### What the task requires
Reproduce, exactly and in full, only the lines below from the one containing "Propagated by homology from SMP0001771" through the one containing "## Description".

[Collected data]
One subsystem of 1759399.3 (emmamglass/PATHGENN), a genome-scale metabolic model of Streptococcus sp. A12: 4 reactions and 6 genes.
The model file names no subsystems; reactions are grouped by the subsystem or pathway that their identifiers have in BiGG, VMH, KEGG or MetaCyc.

- 2-Phenyl-1,3-propanediol monocarbamate + NAD <-> 3-Carbamoyl-2-phenylpropionaldehyde + NADH + H+ in the cytosol. 2-phenyl-1,3-propanediol monocarbamate:NAD+ oxidoreductase (EC 1.1.1.1), encoded by stra:ATM98_08870 or std:SPPN_10495 or lpl:lp_0082 or ski:D7D50_08870.
- 4-Hydroxy-5-phenyltetrahydro-1,3-oxazin-2-one + NAD -> 5-Phenyl-1,3-oxazinane-2,4-dione + NADH + H+ in the cytosol. 4-hydroxy-5-phenyltetrahydro-1,3-oxazin-2-one:NAD+ oxidoreductase (EC 1.1.1.1), encoded by stra:ATM98_08870 or std:SPPN_10495 or lpl:lp_0082 or ski:D7D50_08870.
- Aldophosphamide + NADH + H+ <-> Alcophosphamide + NAD in the cytosol. alcophosphamide:NAD+ oxidoreductase (EC 1.1.1.1), encoded by stra:ATM98_08870 or std:SPPN_10495 or lpl:lp_0082 or ski:D7D50_08870.
- GSH + Aldophosphamide <-> 4-Glutathionyl cyclophosphamide + H2O in the cytosol. 4-Glutathionyl Cyclophosphamide Hydrolase (EC 2.5.1.18), encoded by sjp:SJA_C1-19860 or sar:SAR0971.

Genes: stra:ATM98_08870, std:SPPN_10495, lpl:lp_0082, ski:D7D50_08870, sjp:SJA_C1-19860, sar:SAR0971

Subsystem: Drug metabolism - cytochrome P450
# Phospholipid Biosynthesis CL(10:0/18:1(9Z)/10:0/18:1(9Z)) (SMP0559737)

Organism: Parabacteroides johnsonii DSM 18315
Category: Metabolite Pathway / Metabolic
Propagated by homology from SMP0001771

## Description
Phospholipids are membrane components in E. coli. The major phospholipids of E. coli are phosphatidylethanolamine, phosphatidylglycerol, and cardiolipin. All phospholipids contain sn-glycerol-3-phosphate esterified with fatty acids at the sn-1 and sn-2 positions. The reaction starts from a glycerone phosphate (dihydroxyacetone phosphate) produced in glycolysis. The glycerone phosphate is transformed into an sn-glycerol 3-phosphate (glycerol 3 phosphate) by NADPH-driven glycerol-3-phosphate dehydrogenase. sn-Glycerol 3-phosphate is transformed to a 1-acyl-sn-glycerol 3-phosphate (lysophosphatidic acid). This can be achieved by an sn-glycerol-3-phosphate acyltransferase that interacts either with a long-chain acyl-CoA or with an acyl-[acp]. The 1-acyl-sn-glycerol 3-phosphate is transformed into a 1,2-diacyl-sn-glycerol 3-phosphate (phosphatidic acid) through a 1-acylglycerol-3-phosphate O-acyltransferase. This compound is then converted into a CPD-diacylglycerol through a CTP phosphatidate cytididyltransferase. CPD-diacylglycerol can be transformed either into an L-1-phosphatidylserine or an L-1-phosphatidylglycerol-phosphate through a phosphatidylserine synthase or a phosphatidylglycerophosphate synthase, respectively. The L-1-phosphatidylserine transforms into L-1-phosphatidylethanolamine through a phosphatidylserine decarboxylase. On the other hand, L-1-phosphatidylglycerol-phosphate gets transformed into an L-1-phosphatidyl-glycerol through a phosphatidylglycerophosphatase. These 2 products combine to produce a cardiolipin and an ethanolamine. The L-1 phosphatidyl-glycerol can also interact with cardiolipin synthase resulting in a glycerol and a cardiolipin.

### Written answer
Propagated by homology from SMP0001771

## Description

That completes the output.